Continuing in this fashion, we get:

\[ \begin{bmatrix} 1 & \gamma_1 & 0 & 0 & 0 & 0\\ 0 & 1 & \gamma_2 & 0 & 0 & 0\\ 0 & 1 & 1 & \gamma_3 & 0 & 0\\ 0 & 0 & 0 & 1 & \gamma_4 & 0\\ 0 & 0 & 0 & 0 & 1 & \gamma_5\\ 0 & 0 & 0 & 0 & a_6 & b_6 \end{bmatrix} \begin{bmatrix} x_1 \\ x_2 \\ x_3 \\ x_4 \\ x_5 \\ x_6 \end{bmatrix} = \begin{bmatrix} \rho_1 \\ \rho_2 \\ \rho_3 \\ \rho_4 \\ \rho_5 \\ r_6 \end{bmatrix} \]

Row $6$:

\[ a_6 x_5 + a_6 x_6 = r_6 \]

Use $a_6$ times row 5 of the matrix:

\[a_6(x_5 + \gamma_5 x_6 = \rho_5)\]

\[ \begin{array}{c|cccc} \text{Row 6} & a_6 x_5 &+ b_6 x_6 &= r_6\\ a_6 \times \text{Row 5} & a_6 x_5 &+ a_6 \gamma_5 x_6 &= a_6\rho_5\\ \hline \text{New Row 3} & & (b_6 - a_6 \gamma_5) x_6 &= r_6 - a_6 \rho_5 \end{array} \]
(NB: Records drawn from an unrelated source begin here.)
nephrotic syndrome type 8
Mus musculus, Alliance of Genome Resources disease annotations

A familial nephrotic syndrome characterized by neonatal or early childhood onset steroid resistant renal disease that has material basis in homozygous or compound heterozygous mutation in the ARHGDIA gene on chromosome 17q25.

Identifier: DOID:0080389
Synonyms: ARHGDIA-RELATED CONDITION; NPHS8
Parent terms: is a autosomal recessive disease; is a familial nephrotic syndrome
Evidence codes: IEA electronic annotation

Associated genes (1):
- Arhgdia (Rho GDP dissociation inhibitor alpha): implicated via orthology, IEA based on ARHGDIA (Hsa)
# atrial heart septal defect 2

Organism: Mus musculus
Source: Alliance of Genome Resources disease annotations
Evidence codes: IEA electronic annotation; TAS traceable author statement

An atrial heart septal defect type 2 that has material basis in heterozygous mutation in the GATA4 gene on chromosome 8p23.

Associated genes (1):
- Gata4 (GATA binding protein 4): implicated, TAS (Gata4<tm1Grg>) PMID:22589735 | implicated via orthology, IEA based on GATA4 (Hsa)

Identifier: DOID:0110107
Synonyms: ASD2; Atrial Septal Defect 2
Parent terms: is a autosomal dominant disease; is a atrial heart septal defect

Dividing throughout by $(b_6 - a_6 \gamma_5)$, we can rewrite:

\[ x_6 = \rho_6, \quad \rho_6 = \frac{r_6 - a_6 \rho_5}{b_6 - a_6 \gamma_5} \]

\[ \begin{bmatrix} 1 & \gamma_1 & 0 & 0 & 0 & 0\\ 0 & 1 & \gamma_2 & 0 & 0 & 0\\ 0 & 1 & 1 & \gamma_3 & 0 & 0\\ 0 & 0 & 0 & 1 & \gamma_4 & 0\\ 0 & 0 & 0 & 0 & 1 & \gamma_5\\ 0 & 0 & 0 & 0 & 0 & 1 \end{bmatrix} \begin{bmatrix} x_1 \\ x_2 \\ x_3 \\ x_4 \\ x_5 \\ x_6 \end{bmatrix} = \begin{bmatrix} \rho_1 \\ \rho_2 \\ \rho_3 \\ \rho_4 \\ \rho_5 \\ \rho_6 \end{bmatrix} \]

These steps may be summarized as compute the following sequences:

\[ \gamma_1 = \frac{c_1}{b_1}, \quad \rho_1 = \frac{r_1}{b_1} \]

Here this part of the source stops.